**Your goal**
Nothing but the lines below between the line holding "13 reactions and 10 genes." and the line holding "1. Ribose-5-phosphate isomerase", inclusive, should appear in the answer, each set down exactly.

Records drawn from a dataset:
┄┄┄┄┄┄┄┄┄┄
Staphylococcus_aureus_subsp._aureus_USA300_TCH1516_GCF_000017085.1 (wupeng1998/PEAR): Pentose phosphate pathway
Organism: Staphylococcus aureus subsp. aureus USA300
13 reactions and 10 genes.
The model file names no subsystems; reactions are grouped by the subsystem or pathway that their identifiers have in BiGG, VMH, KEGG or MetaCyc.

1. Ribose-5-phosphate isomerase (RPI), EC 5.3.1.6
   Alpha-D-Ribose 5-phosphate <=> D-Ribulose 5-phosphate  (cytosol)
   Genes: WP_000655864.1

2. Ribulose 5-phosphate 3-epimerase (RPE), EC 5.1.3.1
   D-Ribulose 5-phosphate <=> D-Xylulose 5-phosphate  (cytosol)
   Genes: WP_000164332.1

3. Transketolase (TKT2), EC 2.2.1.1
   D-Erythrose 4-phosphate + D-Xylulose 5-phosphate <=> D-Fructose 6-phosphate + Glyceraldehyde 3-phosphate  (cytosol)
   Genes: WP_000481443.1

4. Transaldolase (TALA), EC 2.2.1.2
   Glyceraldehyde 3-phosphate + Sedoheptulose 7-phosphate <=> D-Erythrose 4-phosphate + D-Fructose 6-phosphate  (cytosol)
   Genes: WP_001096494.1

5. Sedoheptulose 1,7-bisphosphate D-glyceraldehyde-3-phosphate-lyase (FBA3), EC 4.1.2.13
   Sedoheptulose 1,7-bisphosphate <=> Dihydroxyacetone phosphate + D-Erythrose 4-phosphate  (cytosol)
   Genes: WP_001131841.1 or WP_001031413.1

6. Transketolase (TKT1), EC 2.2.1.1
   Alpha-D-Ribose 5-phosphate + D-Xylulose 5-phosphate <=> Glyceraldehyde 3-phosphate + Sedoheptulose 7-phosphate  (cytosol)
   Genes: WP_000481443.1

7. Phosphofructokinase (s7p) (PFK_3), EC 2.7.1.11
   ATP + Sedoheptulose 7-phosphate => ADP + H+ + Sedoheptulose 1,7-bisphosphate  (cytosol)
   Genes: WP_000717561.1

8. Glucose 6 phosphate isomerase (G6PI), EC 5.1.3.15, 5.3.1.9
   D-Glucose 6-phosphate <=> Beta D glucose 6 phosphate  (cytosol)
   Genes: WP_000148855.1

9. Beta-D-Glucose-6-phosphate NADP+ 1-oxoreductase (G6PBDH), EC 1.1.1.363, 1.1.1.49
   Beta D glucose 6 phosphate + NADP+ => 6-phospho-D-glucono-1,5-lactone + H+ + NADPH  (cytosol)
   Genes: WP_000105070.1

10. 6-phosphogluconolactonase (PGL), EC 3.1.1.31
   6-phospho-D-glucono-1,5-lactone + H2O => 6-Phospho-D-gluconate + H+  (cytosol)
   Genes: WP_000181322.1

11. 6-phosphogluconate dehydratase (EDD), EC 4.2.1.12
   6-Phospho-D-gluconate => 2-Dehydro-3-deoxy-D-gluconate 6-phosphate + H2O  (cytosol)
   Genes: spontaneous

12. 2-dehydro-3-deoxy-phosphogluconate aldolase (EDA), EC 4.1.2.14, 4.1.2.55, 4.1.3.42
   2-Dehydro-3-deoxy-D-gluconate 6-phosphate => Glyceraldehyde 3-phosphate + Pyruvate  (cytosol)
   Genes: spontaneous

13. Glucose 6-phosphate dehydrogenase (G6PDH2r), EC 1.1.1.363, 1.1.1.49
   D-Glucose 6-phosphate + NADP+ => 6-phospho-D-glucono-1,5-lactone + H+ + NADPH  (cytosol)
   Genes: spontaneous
┄┄┄┄┄┄┄┄┄┄
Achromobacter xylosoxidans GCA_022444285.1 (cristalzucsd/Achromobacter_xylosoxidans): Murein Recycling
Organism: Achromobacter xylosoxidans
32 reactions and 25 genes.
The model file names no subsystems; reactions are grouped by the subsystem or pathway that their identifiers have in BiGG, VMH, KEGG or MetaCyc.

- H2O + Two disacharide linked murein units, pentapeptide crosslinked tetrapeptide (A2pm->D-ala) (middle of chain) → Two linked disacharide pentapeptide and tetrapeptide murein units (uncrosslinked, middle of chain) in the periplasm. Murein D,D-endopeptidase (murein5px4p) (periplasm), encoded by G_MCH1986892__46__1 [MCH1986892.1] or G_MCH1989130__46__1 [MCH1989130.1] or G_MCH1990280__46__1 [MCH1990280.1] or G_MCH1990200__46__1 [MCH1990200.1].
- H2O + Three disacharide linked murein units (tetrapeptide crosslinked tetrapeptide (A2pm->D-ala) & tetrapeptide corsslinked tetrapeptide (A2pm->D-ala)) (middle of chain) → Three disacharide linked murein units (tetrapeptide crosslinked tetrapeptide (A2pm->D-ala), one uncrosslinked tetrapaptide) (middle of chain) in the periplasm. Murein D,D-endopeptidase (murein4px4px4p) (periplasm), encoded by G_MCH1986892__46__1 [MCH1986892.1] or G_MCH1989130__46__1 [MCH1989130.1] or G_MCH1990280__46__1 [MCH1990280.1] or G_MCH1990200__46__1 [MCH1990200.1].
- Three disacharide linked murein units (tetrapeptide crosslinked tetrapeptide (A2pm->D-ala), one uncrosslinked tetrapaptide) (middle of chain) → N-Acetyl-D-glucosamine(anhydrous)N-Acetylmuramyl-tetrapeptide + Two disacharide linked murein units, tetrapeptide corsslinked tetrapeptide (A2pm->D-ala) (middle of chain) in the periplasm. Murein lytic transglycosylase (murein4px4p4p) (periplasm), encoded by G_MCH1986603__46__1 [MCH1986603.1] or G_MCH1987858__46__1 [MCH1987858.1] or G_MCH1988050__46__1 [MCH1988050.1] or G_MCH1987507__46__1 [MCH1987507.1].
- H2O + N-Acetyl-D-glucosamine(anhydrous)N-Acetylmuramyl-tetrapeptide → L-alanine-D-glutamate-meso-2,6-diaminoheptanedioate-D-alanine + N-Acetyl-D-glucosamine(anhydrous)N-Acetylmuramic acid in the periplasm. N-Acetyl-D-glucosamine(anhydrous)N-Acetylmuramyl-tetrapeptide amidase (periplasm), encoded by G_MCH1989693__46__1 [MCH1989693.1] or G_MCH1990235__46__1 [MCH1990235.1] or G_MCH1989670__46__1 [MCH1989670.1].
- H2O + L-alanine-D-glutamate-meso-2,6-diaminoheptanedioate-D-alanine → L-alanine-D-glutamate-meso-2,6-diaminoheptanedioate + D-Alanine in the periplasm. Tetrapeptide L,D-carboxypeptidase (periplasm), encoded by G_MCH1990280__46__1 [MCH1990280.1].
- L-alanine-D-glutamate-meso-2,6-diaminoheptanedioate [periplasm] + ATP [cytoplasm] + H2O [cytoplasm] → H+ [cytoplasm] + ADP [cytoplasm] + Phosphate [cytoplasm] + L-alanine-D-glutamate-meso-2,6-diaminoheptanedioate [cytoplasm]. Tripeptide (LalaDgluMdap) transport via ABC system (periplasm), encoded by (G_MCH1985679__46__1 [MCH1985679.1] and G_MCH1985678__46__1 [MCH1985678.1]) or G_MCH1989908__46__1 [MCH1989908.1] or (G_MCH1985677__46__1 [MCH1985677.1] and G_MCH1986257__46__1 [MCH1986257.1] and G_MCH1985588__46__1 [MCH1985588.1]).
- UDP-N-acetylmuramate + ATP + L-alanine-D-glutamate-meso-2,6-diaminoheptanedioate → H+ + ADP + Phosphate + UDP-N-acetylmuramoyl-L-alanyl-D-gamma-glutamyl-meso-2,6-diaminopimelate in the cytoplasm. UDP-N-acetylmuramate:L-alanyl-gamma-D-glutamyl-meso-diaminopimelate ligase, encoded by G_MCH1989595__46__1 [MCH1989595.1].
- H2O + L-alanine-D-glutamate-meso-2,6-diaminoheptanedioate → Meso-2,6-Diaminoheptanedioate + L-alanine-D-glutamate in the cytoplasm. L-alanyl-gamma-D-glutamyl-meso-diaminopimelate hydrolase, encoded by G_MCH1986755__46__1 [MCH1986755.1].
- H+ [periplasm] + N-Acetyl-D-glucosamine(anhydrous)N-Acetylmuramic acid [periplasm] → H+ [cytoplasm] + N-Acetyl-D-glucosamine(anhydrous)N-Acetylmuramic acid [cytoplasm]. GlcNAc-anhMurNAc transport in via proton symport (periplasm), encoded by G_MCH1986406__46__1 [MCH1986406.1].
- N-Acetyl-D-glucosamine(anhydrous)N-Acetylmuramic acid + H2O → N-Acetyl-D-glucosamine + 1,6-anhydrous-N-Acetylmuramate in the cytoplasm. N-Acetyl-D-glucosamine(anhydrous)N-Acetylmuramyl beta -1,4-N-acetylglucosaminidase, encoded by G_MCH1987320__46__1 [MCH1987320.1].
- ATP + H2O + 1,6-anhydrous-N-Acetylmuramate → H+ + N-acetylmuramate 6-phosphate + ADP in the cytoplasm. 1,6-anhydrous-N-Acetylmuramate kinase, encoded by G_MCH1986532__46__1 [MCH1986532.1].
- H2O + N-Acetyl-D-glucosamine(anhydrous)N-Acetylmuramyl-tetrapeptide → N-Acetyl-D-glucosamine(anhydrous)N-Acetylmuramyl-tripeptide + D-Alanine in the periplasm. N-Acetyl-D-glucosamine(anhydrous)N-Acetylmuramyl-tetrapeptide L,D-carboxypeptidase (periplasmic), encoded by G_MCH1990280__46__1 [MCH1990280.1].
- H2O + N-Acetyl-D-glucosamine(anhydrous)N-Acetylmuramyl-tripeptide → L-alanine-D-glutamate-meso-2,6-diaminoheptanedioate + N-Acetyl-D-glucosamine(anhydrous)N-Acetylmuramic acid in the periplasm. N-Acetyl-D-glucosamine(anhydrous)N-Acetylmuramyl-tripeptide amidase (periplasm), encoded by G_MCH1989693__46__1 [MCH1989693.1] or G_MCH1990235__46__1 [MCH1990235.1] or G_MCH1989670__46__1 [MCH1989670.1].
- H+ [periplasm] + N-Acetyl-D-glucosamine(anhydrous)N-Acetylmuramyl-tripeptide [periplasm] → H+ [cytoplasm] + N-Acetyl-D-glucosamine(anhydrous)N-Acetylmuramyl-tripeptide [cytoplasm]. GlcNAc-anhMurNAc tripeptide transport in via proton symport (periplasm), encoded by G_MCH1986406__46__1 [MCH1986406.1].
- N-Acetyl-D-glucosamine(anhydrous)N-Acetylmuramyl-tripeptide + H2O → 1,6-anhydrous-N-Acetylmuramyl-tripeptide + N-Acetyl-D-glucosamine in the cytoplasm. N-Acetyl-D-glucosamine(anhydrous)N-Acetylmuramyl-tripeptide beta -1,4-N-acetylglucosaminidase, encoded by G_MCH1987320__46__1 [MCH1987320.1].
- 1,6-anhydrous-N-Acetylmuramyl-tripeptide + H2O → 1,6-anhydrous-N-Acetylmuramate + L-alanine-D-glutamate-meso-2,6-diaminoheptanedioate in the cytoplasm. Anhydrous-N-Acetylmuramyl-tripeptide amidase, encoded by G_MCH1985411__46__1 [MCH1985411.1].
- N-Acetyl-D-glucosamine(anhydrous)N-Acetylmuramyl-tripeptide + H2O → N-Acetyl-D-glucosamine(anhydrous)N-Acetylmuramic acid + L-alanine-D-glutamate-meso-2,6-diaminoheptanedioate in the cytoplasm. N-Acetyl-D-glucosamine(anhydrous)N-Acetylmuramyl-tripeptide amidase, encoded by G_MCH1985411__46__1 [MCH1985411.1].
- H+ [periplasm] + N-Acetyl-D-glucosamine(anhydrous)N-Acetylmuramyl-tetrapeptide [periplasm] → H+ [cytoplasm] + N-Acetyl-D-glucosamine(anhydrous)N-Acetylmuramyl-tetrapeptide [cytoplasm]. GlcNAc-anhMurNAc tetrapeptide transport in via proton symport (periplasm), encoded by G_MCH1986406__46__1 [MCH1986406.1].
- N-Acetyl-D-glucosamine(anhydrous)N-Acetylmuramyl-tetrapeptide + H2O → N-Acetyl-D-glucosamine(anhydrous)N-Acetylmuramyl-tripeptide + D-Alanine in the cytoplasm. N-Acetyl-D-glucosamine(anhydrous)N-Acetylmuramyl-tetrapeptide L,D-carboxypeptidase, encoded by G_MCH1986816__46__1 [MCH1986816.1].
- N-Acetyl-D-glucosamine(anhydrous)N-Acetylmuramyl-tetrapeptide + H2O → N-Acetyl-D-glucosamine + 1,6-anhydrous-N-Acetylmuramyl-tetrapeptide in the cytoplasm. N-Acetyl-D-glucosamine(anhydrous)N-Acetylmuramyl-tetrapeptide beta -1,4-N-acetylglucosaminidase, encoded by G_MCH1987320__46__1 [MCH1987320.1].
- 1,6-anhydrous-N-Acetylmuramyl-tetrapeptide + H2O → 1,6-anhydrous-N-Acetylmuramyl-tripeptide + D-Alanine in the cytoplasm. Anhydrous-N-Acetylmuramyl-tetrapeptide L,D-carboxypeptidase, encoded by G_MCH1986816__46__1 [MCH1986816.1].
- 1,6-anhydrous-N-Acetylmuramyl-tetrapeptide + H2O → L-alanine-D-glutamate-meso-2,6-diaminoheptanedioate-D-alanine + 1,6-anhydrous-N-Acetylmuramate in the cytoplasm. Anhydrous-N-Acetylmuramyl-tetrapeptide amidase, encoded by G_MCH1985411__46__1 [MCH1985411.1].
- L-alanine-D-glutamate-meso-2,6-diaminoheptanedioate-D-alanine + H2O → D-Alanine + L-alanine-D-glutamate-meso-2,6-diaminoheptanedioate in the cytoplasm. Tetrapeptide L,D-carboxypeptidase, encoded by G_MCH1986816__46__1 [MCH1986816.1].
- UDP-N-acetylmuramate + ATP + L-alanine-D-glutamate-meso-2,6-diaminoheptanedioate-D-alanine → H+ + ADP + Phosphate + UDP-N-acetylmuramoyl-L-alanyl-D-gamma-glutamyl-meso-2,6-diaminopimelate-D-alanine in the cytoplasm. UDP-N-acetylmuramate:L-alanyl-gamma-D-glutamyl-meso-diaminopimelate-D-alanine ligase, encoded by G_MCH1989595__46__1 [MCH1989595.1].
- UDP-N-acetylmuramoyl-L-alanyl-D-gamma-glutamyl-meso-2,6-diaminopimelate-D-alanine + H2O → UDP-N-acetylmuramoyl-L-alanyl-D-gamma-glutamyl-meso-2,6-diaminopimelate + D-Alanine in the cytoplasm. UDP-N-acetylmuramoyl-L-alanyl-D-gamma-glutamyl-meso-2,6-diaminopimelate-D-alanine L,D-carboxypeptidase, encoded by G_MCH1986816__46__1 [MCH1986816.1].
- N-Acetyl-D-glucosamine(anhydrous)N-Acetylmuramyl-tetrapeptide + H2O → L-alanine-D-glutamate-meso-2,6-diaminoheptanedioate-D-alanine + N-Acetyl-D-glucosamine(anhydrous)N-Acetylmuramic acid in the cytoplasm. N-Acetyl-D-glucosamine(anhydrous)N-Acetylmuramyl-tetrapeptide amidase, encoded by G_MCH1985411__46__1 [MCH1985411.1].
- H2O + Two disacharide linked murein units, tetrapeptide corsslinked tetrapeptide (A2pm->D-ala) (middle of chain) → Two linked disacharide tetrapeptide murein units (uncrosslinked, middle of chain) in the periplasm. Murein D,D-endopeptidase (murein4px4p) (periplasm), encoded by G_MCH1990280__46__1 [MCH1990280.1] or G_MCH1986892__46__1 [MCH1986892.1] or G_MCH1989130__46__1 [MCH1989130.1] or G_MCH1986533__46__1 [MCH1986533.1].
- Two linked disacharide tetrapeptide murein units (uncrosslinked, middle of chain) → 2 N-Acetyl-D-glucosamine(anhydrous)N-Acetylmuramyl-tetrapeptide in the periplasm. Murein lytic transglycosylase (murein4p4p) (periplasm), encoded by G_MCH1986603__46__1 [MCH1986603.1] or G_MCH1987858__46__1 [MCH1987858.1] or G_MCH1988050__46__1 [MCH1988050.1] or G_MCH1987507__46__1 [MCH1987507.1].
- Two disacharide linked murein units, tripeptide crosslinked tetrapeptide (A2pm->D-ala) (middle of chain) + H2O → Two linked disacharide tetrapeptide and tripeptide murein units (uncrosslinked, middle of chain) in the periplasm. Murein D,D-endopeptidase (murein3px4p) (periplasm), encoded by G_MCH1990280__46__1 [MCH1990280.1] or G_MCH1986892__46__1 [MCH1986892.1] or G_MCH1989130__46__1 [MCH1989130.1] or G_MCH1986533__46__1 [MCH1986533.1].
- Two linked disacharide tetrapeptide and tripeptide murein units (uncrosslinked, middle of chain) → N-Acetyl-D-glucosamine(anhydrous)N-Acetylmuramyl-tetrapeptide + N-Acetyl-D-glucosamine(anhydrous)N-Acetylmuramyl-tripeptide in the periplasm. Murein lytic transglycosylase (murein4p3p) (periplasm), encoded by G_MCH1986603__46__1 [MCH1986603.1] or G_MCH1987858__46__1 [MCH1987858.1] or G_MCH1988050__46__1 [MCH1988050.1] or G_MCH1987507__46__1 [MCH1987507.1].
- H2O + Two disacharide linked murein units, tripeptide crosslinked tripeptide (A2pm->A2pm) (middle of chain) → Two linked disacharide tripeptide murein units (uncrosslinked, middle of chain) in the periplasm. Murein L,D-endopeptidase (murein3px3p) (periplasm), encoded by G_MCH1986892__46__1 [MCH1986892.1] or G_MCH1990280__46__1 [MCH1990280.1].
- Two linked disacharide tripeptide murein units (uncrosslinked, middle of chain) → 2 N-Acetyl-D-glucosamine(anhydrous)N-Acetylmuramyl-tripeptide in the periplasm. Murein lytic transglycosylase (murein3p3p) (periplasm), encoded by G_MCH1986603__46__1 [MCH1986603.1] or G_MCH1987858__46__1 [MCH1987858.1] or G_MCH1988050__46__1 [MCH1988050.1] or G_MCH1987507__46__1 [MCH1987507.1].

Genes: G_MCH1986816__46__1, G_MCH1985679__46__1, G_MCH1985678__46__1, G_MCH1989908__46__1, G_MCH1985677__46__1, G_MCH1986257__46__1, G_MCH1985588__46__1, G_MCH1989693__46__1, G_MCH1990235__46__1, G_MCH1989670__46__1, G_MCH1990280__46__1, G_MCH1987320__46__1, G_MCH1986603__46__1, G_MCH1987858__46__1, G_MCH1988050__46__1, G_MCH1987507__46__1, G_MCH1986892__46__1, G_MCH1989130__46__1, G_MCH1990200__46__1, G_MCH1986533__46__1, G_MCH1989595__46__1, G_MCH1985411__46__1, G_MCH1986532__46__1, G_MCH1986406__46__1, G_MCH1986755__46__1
┄┄┄┄┄┄┄┄┄┄
**Answer area**
13 reactions and 10 genes.
The model file names no subsystems; reactions are grouped by the subsystem or pathway that their identifiers have in BiGG, VMH, KEGG or MetaCyc.

1. Ribose-5-phosphate isomerase (RPI), EC 5.3.1.6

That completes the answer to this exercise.